125 I was told in the last year for instance the amount paid by WorkCover for Dr Asinari, the chemist and psychologist amounted to $2,301.45 or $44 per week. I believe this has to be to some extent discounted.

126 I propose to make an allowance of $13,000 under this head of damage which roughly equates with $25 per week payment for this assistance for the next 10 years.

FUTURE OPERATIVE CARE

127 I have had comments from Dr Wright and Mr Carney about two possible areas of further surgery being spinal cord stimulation, or, a morphine pump implant. However, this evidence was rather speculative. I gained the impression that this technology very much is still in the investigative phase and insufficient for me to make any award.

GRATUITOUS SERVICES

128 The plaintiff has outlined the assistance that she received from her caring parents for many weeks after the accident, the operation and then the continual care from her brother. It has been commented on the weekly help that she requires. A schedule was placed before me on the voluntary/paid assistance that she will require. Clearly she will need voluntary and/or paid assistance.

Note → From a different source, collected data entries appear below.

Silenced gene: KARS1
Species: Homo sapiens
Database: CM4AI KOLF21J CRISPRi Gene Perturbation Atlas, Harmonizome

Up-regulated genes (243):
RLN1, FADS3, CLDN22, FRMPD1, B3GNT4, NYX, PCDHB13, PCYT1B, MAPK11, SPAM1, OR56A3, CD200R1, PLGLB1, CCDC83, LBP, MAP2, OR8A1, CHL1, ZMYND12, PVRIG, HSF5, KCNA6, KIAA1143, ZNF70, SEZ6L,
MLLT6, DUSP10, KCNK7, ARSA, OTOP3, LENG9, BMP8B, TMEM176A, SCARA3, BGN, DTNA, GCKR, ATP13A5, PWWP3A, NKX6-1, FAM187B, CLEC2L, UPK3B, FGF10, PDCL2, KCNG2, WFDC10A, VWDE, CYP3A7, PCSK2,
PDE7B, KLB, OR1B1, HGF, TMED6, PARP15, NPPA, GIPR, OR10A4, TSGA10IP, ALDH1A2, SLC34A2, MPP4, PLCD4, CHRDL2, ARMC2, PLIN4, LOC128125816, CARD9, TLCD4, PSD4, DUSP26, CCNP, LTO1, CBARP,
SLC25A12, CD96, P2RX1, ANTXR1, SP100, STAT1, OTP, PVALEF, DENND11, ADAM21, STING1, OAS3, NPIPA6, SP7, CYP2C18, CAPN14, TMEM184A, SHH, PRRT1B, JSRP1, PTGS1, PCMTD2, H2AC14, BTNL8, FAM181B,
C1QL2, PSRC1, FGR, RNF17, MYADML2, TMEM82, UNC79, EGFL6, MYLK2, HSPB2, ZBBX, DCTN5, SLC14A1, FOXP4, HBS1L, SFXN3, GUCA1A, CSAG3, PCDHGB6, CDH19, H2BW2, KBTBD12, PKP1, TEKTIP1, NIBAN2,
RAB12, HTRA3, SFI1, MPPED1, GATA2, UTP15, PDZD4, VSIR, MAP3K15, PSORS1C2, RMDN1, CEL, PLB1, SLC22A16, ACOX3, VIT, OPTC, OR2AJ1, SPEN, WFDC8, ZNF436, ALG5, EBI3, KLHL32, NEU4,
ARID5A, SGCG, ELL3, USF1, CTH, SPA17, UAP1L1, SDR39U1, CLPSL2, SMIM31, INTS4, LTC4S, C20orf144, ABCC11, HPR, CHRM4, OPRK1, IP6K3, TRPM1, ERFL, SLC16A6, ZNF25, GAD1, RSPH10B, GOLGA6C,
GPAT2, MORN4, EPN3, ATRX, PAOX, GMNC, CRLF2, HOGA1, TRIM72, CLRN1, SEZ6, MST1, TSNAXIP1, BTNL9, HNF1B, OR2A42, BMERB1, LPA, VCL, LRRC8B, FEM1B, ADAM8, GGN, MALSU1, SNTB1,
SLC2A5, GRIN3A, LOC102723971, GABRA4, CST4, MBOAT4, LRRC61, IGF2R, SDS, ENDOV, ZDHHC11B, SCHIP1, WDR31, SOWAHA, SPINK1, ILK, TAPBPL, MAP6D1, FBXO39, PITX2, SLC71A1, RGS8, MOV10L1, ZBTB44, LRRC46,
CALCA, PCSK1, ZNF440, TRIM42, FNDC3B, NSG2, CLEC18A, ERN2, CYTIP, MARCHF3, GFRA2, CATSPERH, NT5DC4, CHCT1, SCTR, GOSR2, CISH, PLN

129 I am prepared to allow a sum of $2,000 for the past and for the future I propose to fix a sum of $20,000.

130 The position is as follows:

PAST

FUTURE

Pain and suffering - numeral 18

25,740

Economic Loss

104,373

150,000

Interest on past economic loss

800

Special damages

24,240

Future medical expenses

13,000

Gratuitous services

2,000

20,000

              TOTAL

$131,413

 $208,740

TOTAL

$340,153

131 Consequently I enter judgment for the plaintiff in the sum of $340,153.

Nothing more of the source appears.